Na época, além do IVA (Imposto sobre Valor Agregado) e da fusão de tributos como o PIS/Cofins, o ministro defendia a CPMF repaginada, com alíquota de 0,4%. Agora, bonzinho, diz que seria baixinha, de apenas 0,2%. E só para transações digitais. Como se os produtos comprados pela internet fossem isentos de impostos. Pior: como se o cidadão, que não tem contrapartida decente aos impostos que paga, aceitasse entregar ao governo um único centavo a mais.
A proposta é de todo indecente.
O ponto de partida para executá-la foi o veto do presidente à prorrogação da desoneração da folha de pagamentos, na contramão do que fora acordado com o Congresso.

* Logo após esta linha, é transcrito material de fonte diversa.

Path2Models BMID000000142807: Pantothenate and CoA biosynthesis
Organism: Lactobacillus brevis KB290
13 reactions and 10 genes.
The model assigns no subsystems; reactions are grouped by the KEGG pathway of their KEGG reaction. Arrows are two-way because the pipeline did not curate directions.

- H(+) + 2 pyruvate <-> CO(2) + 2-acetyllactate in the intracellular. pyruvate:pyruvate acetaldehydetransferase (decarboxylating) (EC 2.2.1.6, 4.1.3.18), encoded by LVISKB_0496. KEGG R00006, R00226.
- H(+) + N-[(R)-4-phosphonatopantothenoyl]-L-cysteinate <-> CO(2) + D-pantetheine 4'-phosphate in the intracellular. N-[(R)-4'-Phosphopantothenoyl]-L-cysteine carboxy-lyase (EC 4.1.1.36), encoded by LVISKB_1003. KEGG R03269.
- H(+) + L-aspartate(1-) <-> CO(2) + beta-alanine zwitterion in the intracellular. L-aspartate 1-carboxy-lyase (beta-alanine-forming) (EC 4.1.1.11, 4.1.1.15), encoded by LVISKB_0074 or LVISKB_1830. KEGG R00489.
- H(+) + D-pantetheine 4'-phosphate + ADP <-> pantetheine + ATP in the intracellular. ATP:pantothenate 4'-phosphotransferase (EC 2.7.1.33, 2.7.1.34), encoded by LVISKB_1745. KEGG R02971.
- H(+) + ATP + D-pantetheine 4'-phosphate <-> diphosphate(3-) + 3'-dephospho-CoA(2-) in the intracellular. ATP:pantetheine-4'-phosphate adenylyltransferase (EC 2.7.7.3), encoded by LVISKB_1344. KEGG R03035.
- H(+) + CoA + ADP <-> ATP + 3'-dephospho-CoA(2-) in the intracellular. ATP:dephospho-CoA 3'-phosphotransferase (EC 2.7.1.24), encoded by LVISKB_0931. KEGG R00130.
- H2O + 3'-dephospho-CoA(2-) <-> 2 H(+) + AMP + D-pantetheine 4'-phosphate in the intracellular. Dephospho-CoA nucleotidohydrolase (EC 3.6.1.9), encoded by LVISKB_1344. KEGG R03036.
- H(+) + diphosphate(3-) + AMP + N-[(R)-4-phosphonatopantothenoyl]-L-cysteinate <-> ATP + (R)-4'-phosphopantothenate + L-cysteine zwitterion in the intracellular. (R)-4'-Phosphopantothenate:L-cysteine ligase (EC 6.3.2.5), encoded by LVISKB_1003. KEGG R04230.
- (R)-4'-phosphopantothenate + L-cysteine zwitterion + CTP(3-) <-> H(+) + diphosphate(3-) + CMP + N-[(R)-4-phosphonatopantothenoyl]-L-cysteinate in the intracellular. (R)-4'-Phosphopantothenate:L-cysteine ligase (EC 6.3.2.5), encoded by LVISKB_1003. KEGG R04231.
- H(+) + N-[(R)-4-phosphonatopantothenoyl]-L-cysteinate + ADP <-> ATP + N-[(R)-pantothenoyl]-L-cysteinate in the intracellular. ATP:pantothenate 4'-phosphotransferase (EC 2.7.1.33), encoded by LVISKB_1745. KEGG R04391.
- H(+) + (R)-4'-phosphopantothenate + ADP <-> ATP + (R)-pantothenate in the intracellular. ATP:pantothenate 4'-phosphotransferase (EC 2.7.1.33), encoded by LVISKB_1745. KEGG R03018.
- CoA + apo-[acyl-carrier protein] <-> adenosine 3',5'-bisphosphate + holo-[acyl-carrier protein] in the intracellular. CoA:apo-[acyl-carrier-protein] pantetheinephosphotransferase (EC 2.7.8.-, 2.7.8.7), encoded by LVISKB_0523 or LVISKB_P3_0018. KEGG R01625.
- H(+) + NADPH + 2-dehydropantoate <-> NADP(+) + (R)-pantoate in the intracellular. (R)-Pantoate:NADP+ 2-oxidoreductase (EC 1.1.1.169), encoded by LVISKB_2198. KEGG R02472.

Genes: LVISKB_0496, LVISKB_0931, LVISKB_0523, LVISKB_P3_0018, LVISKB_1745, LVISKB_1003, LVISKB_2198, LVISKB_1344, LVISKB_0074, LVISKB_1830
- 4-Hydroxybenzyl Ketoprofen Glucuronide [periplasm] + H+ [periplasm] → 4-Hydroxybenzyl Ketoprofen Glucuronide [cytosol] + H+ [cytosol]. Glucuronate transport in via proton symport 4-Hydroxybenzyl Ketoprofen Glucuronide, periplasmatic, no gene assigned.
- 4-Hydroxybenzyl Ketoprofen [cytosol] → 4-Hydroxybenzyl Ketoprofen [periplasm]. beta-glucuronidase reaction product export 4-Hydroxybenzyl Ketoprofen, periplasmatic, no gene assigned.
- 4-Hydroxybenzyl Ketoprofen [extracellular space] ⇌ 4-Hydroxybenzyl Ketoprofen [periplasm]. 4-Hydroxybenzyl Ketoprofen diffusion extracellular to periplasm, no gene assigned.
- 4-Hydroxy Levamisole Glucuronide [extracellular space] ⇌ 4-Hydroxy Levamisole Glucuronide [periplasm]. 4-Hydroxy Levamisole Glucuronide diffusion extracellular to periplasm, no gene assigned.
- 4-Hydroxy Levamisole Glucuronide [periplasm] + H+ [periplasm] → 4-Hydroxy Levamisole Glucuronide [cytosol] + H+ [cytosol]. Glucuronate transport in via proton symport 4-Hydroxy Levamisole Glucuronide, periplasmatic, no gene assigned.
- 4-Hydroxy Levamisole (M1) [cytosol] → 4-Hydroxy Levamisole (M1) [periplasm]. beta-glucuronidase reaction product export 4-Hydroxy Levamisole (M1), periplasmatic, no gene assigned.
- 4-Hydroxy Levamisole (M1) [extracellular space] ⇌ 4-Hydroxy Levamisole (M1) [periplasm]. 4-Hydroxy Levamisole (M1) diffusion extracellular to periplasm, no gene assigned.
- 4-Hydroxymethamphetamine Glucuronide [extracellular space] ⇌ 4-Hydroxymethamphetamine Glucuronide [periplasm]. 4-Hydroxymethamphetamine Glucuronide diffusion extracellular to periplasm, no gene assigned.
- 4-Hydroxymethamphetamine Glucuronide [periplasm] + H+ [periplasm] → 4-Hydroxymethamphetamine Glucuronide [cytosol] + H+ [cytosol]. Glucuronate transport in via proton symport 4-Hydroxymethamphetamine Glucuronide, periplasmatic, no gene assigned.
- 4-Hydroxymethamphetamine [cytosol] → 4-Hydroxymethamphetamine [periplasm]. beta-glucuronidase reaction product export 4-Hydroxymethamphetamine, periplasmatic, no gene assigned.
- 4-Hydroxymethamphetamine [extracellular space] ⇌ 4-Hydroxymethamphetamine [periplasm]. 4-Hydroxymethamphetamine diffusion extracellular to periplasm, no gene assigned.
- 4-Hydroxypropranolol Glucuronide [extracellular space] ⇌ 4-Hydroxypropranolol Glucuronide [periplasm]. 4-Hydroxypropranolol Glucuronide diffusion extracellular to periplasm, no gene assigned.
- 4-Hydroxypropranolol Glucuronide [periplasm] + H+ [periplasm] → 4-Hydroxypropranolol Glucuronide [cytosol] + H+ [cytosol]. Glucuronate transport in via proton symport 4-Hydroxypropranolol Glucuronide, periplasmatic, no gene assigned.
- 4-Hydroxypropanolol [cytosol] → 4-Hydroxypropanolol [periplasm]. beta-glucuronidase reaction product export 4-Hydroxypropanolol, periplasmatic, no gene assigned.
- 4-Hydroxypropanolol [extracellular space] ⇌ 4-Hydroxypropanolol [periplasm]. 4-Hydroxypropanolol diffusion extracellular to periplasm, no gene assigned.
- 4-Hydroxy Triazolam Glucuronide [extracellular space] ⇌ 4-Hydroxy Triazolam Glucuronide [periplasm]. 4-Hydroxy Triazolam Glucuronide diffusion extracellular to periplasm, no gene assigned.
- 4-Hydroxy Triazolam Glucuronide [periplasm] + H+ [periplasm] → 4-Hydroxy Triazolam Glucuronide [cytosol] + H+ [cytosol]. Glucuronate transport in via proton symport 4-Hydroxy Triazolam Glucuronide, periplasmatic, no gene assigned.
- 4-Hydroxytriazolam [cytosol] → 4-Hydroxytriazolam [periplasm]. beta-glucuronidase reaction product export 4-Hydroxytriazolam, periplasmatic, no gene assigned.
- 4-Hydroxytriazolam [extracellular space] ⇌ 4-Hydroxytriazolam [periplasm]. 4-Hydroxytriazolam diffusion extracellular to periplasm, no gene assigned.
- 4-Hydroxyvoriconazole Glucuronide [extracellular space] ⇌ 4-Hydroxyvoriconazole Glucuronide [periplasm]. 4-Hydroxyvoriconazole Glucuronide diffusion extracellular to periplasm, no gene assigned.
- 4-Hydroxyvoriconazole Glucuronide [periplasm] + H+ [periplasm] → 4-Hydroxyvoriconazole Glucuronide [cytosol] + H+ [cytosol]. Glucuronate transport in via proton symport 4-Hydroxyvoriconazole Glucuronide, periplasmatic, no gene assigned.
- 4-Hydroxyvoriconazole [cytosol] → 4-Hydroxyvoriconazole [periplasm]. beta-glucuronidase reaction product export 4-Hydroxyvoriconazole, periplasmatic, no gene assigned.
- 4-Hydroxyvoriconazole [extracellular space] ⇌ 4-Hydroxyvoriconazole [periplasm]. 4-Hydroxyvoriconazole diffusion extracellular to periplasm, no gene assigned.
- 5-Aminosalicylic Acid (Mesalamine) [extracellular space] ⇌ 5-Aminosalicylic Acid (Mesalamine) [periplasm]. 5-aminosalicylic acid (Mesalamine) diffusion extracellular to periplasm, no gene assigned.
- 5-Aminosalicylic Acid (Mesalamine) [periplasm] ⇌ 5-Aminosalicylic Acid (Mesalamine) [cytosol]. 5-aminosalicylic acid permease, periplasmatic, no gene assigned.
- 5-Fluorouracil [extracellular space] ⇌ 5-Fluorouracil [periplasm]. 5-Fluorouracil diffusion extracellular to periplasm, no gene assigned.
- 5-Fluorouracil [periplasm] ⇌ 5-Fluorouracil [cytosol]. 5-Fluorouracil transport via Faciliated Diffusion, periplasmatic, no gene assigned.
- 5-Methyltetrahydrofolate [extracellular space] ⇌ 5-Methyltetrahydrofolate [periplasm]. 5-Methyltetrahydrofolate diffusion extracellular to periplasm, no gene assigned.
- 5-hydroxy-fluvastatin-glucuronide [extracellular space] ⇌ 5-hydroxy-fluvastatin-glucuronide [periplasm]. 5-hydroxy-fluvastatin-glucuronide diffusion extracellular to periplasm, no gene assigned.
- 5-hydroxy-fluvastatin-glucuronide [periplasm] + H+ [periplasm] → 5-hydroxy-fluvastatin-glucuronide [cytosol] + H+ [cytosol]. Glucuronate transport in via proton symport 5-hydroxy-fluvastatin-glucuronide, periplasmatic, no gene assigned.
- 5-hydroxy-fluvastatin [cytosol] → 5-hydroxy-fluvastatin [periplasm]. beta-glucuronidase reaction product export 5-hydroxy-fluvastatin, periplasmatic, no gene assigned.
- 5-hydroxy-fluvastatin [extracellular space] ⇌ 5-hydroxy-fluvastatin [periplasm]. 5-hydroxy-fluvastatin diffusion extracellular to periplasm, no gene assigned.
- 5-Hydroxy-Sulfapyridine-O-Glucuronide [extracellular space] ⇌ 5-Hydroxy-Sulfapyridine-O-Glucuronide [periplasm]. 5-Hydroxy-Sulfapyridine-O-Glucuronide diffusion extracellular to periplasm, no gene assigned.
- 5-Hydroxy-Sulfapyridine-O-Glucuronide [periplasm] + H+ [periplasm] → 5-Hydroxy-Sulfapyridine-O-Glucuronide [cytosol] + H+ [cytosol]. Glucuronate transport in via proton symport 5-Hydroxy-Sulfapyridine-O-Glucuronide, periplasmatic, no gene assigned.
- 5-Hydroxy-Sulfapyridine [cytosol] → 5-Hydroxy-Sulfapyridine [periplasm]. beta-glucuronidase reaction product export 5-Hydroxy-Sulfapyridine, periplasmatic, no gene assigned.
- 5-Hydroxy-Sulfapyridine [extracellular space] ⇌ 5-Hydroxy-Sulfapyridine [periplasm]. 5-Hydroxy-Sulfapyridine diffusion extracellular to periplasm, no gene assigned.
- 6-beta-OH-gliclazide-glucuronide [extracellular space] ⇌ 6-beta-OH-gliclazide-glucuronide [periplasm]. 6-beta-OH-gliclazide-glucuronide diffusion extracellular to periplasm, no gene assigned.
- 6-beta-OH-gliclazide-glucuronide [periplasm] + H+ [periplasm] → 6-beta-OH-gliclazide-glucuronide [cytosol] + H+ [cytosol]. Glucuronate transport in via proton symport 6-beta-OH-gliclazide-glucuronide, periplasmatic, no gene assigned.
- 6-beta-OH-gliclazide [cytosol] → 6-beta-OH-gliclazide [periplasm]. beta-glucuronidase reaction product export 6-beta-OH-gliclazide, periplasmatic, no gene assigned.
- 6-beta-OH-gliclazide [extracellular space] ⇌ 6-beta-OH-gliclazide [periplasm]. 6-beta-OH-gliclazide diffusion extracellular to periplasm, no gene assigned.
- 6-hydroxy-fluvastatin-glucuronide [extracellular space] ⇌ 6-hydroxy-fluvastatin-glucuronide [periplasm]. 6-hydroxy-fluvastatin-glucuronide diffusion extracellular to periplasm, no gene assigned.
- 6-hydroxy-fluvastatin-glucuronide [periplasm] + H+ [periplasm] → 6-hydroxy-fluvastatin-glucuronide [cytosol] + H+ [cytosol]. Glucuronate transport in via proton symport 6-hydroxy-fluvastatin-glucuronide, periplasmatic, no gene assigned.
- 6-hydroxy-fluvastatin [cytosol] → 6-hydroxy-fluvastatin [periplasm]. beta-glucuronidase reaction product export 6-hydroxy-fluvastatin, periplasmatic, no gene assigned.
- 6-hydroxy-fluvastatin [extracellular space] ⇌ 6-hydroxy-fluvastatin [periplasm]. 6-hydroxy-fluvastatin diffusion extracellular to periplasm, no gene assigned.
- 7-Aminoclonazepam [extracellular space] ⇌ 7-Aminoclonazepam [periplasm]. 7-Aminoclonazepam diffusion extracellular to periplasm, no gene assigned.
- 7-beta-OH-gliclazide-glucuronide [extracellular space] ⇌ 7-beta-OH-gliclazide-glucuronide [periplasm]. 7-beta-OH-gliclazide-glucuronide diffusion extracellular to periplasm, no gene assigned.
- 7-beta-OH-gliclazide-glucuronide [periplasm] + H+ [periplasm] → 7-beta-OH-gliclazide-glucuronide [cytosol] + H+ [cytosol]. Glucuronate transport in via proton symport (in),7-beta-OH-gliclazide-glucuronide, periplasmatic, no gene assigned.
- 7-beta-OH-gliclazide [cytosol] → 7-beta-OH-gliclazide [periplasm]. beta-glucuronidase reaction product export,7-beta-OH-gliclazide, periplasmatic, no gene assigned.
- 7-beta-OH-gliclazide [extracellular space] ⇌ 7-beta-OH-gliclazide [periplasm]. 7-beta-OH-gliclazide diffusion extracellular to periplasm, no gene assigned.
- 7-Dehydrochenodeoxycholate [extracellular space] ⇌ 7-Dehydrochenodeoxycholate [periplasm]. 7-Dehydrochenodeoxycholate diffusion extracellular to periplasm, no gene assigned.
- 3alpha,12alpha-Dihydroxy-7-oxo-5beta-cholanate [extracellular space] ⇌ 3alpha,12alpha-Dihydroxy-7-oxo-5beta-cholanate [periplasm]. 3alpha,12alpha-Dihydroxy-7-oxo-5beta-cholanate diffusion extracellular to periplasm, no gene assigned.
- 3alpha,12alpha-Dihydroxy-7-oxo-5beta-cholanate [periplasm] + H+ [periplasm] ⇌ 3alpha,12alpha-Dihydroxy-7-oxo-5beta-cholanate [cytosol] + H+ [cytosol]. Bile acid transport, 7-Dehydrocholate, periplasmatic, no gene assigned.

Paralelamente, Guedes tenta atrair empresários com garantias de que seu projeto de reforma, financiado pelo novo imposto, prevê alívio maior. Aos parlamentares neoaliados, a oferta do governo é de parceria autoral no Renda Brasil.
O setor produtivo desconfia. Escaldado, prefere ter um pássaro na mão a crer no sucesso de um novo tributo que ninguém, nem mesmo Guedes, sabe explicar como seria efetivado, e que tem chances reduzidas de aprovação. Sem saída para fortalecer a economia e ofertar a Bolsonaro as prometidas condições para a reeleição, o ministro vai insistir na tecla.
Ao Congresso cabe derrubar os vetos do presidente, fazendo valer seu poder institucional, e impedir a criação do tributo eleitoral. Do contrário, se curvará a quem só se importa com a renovação de seu mandato. Que, incapaz, não apenas virou as costas ao país como elegeu um caminho sórdido: transferir a conta de sua incompetência para a pandemia.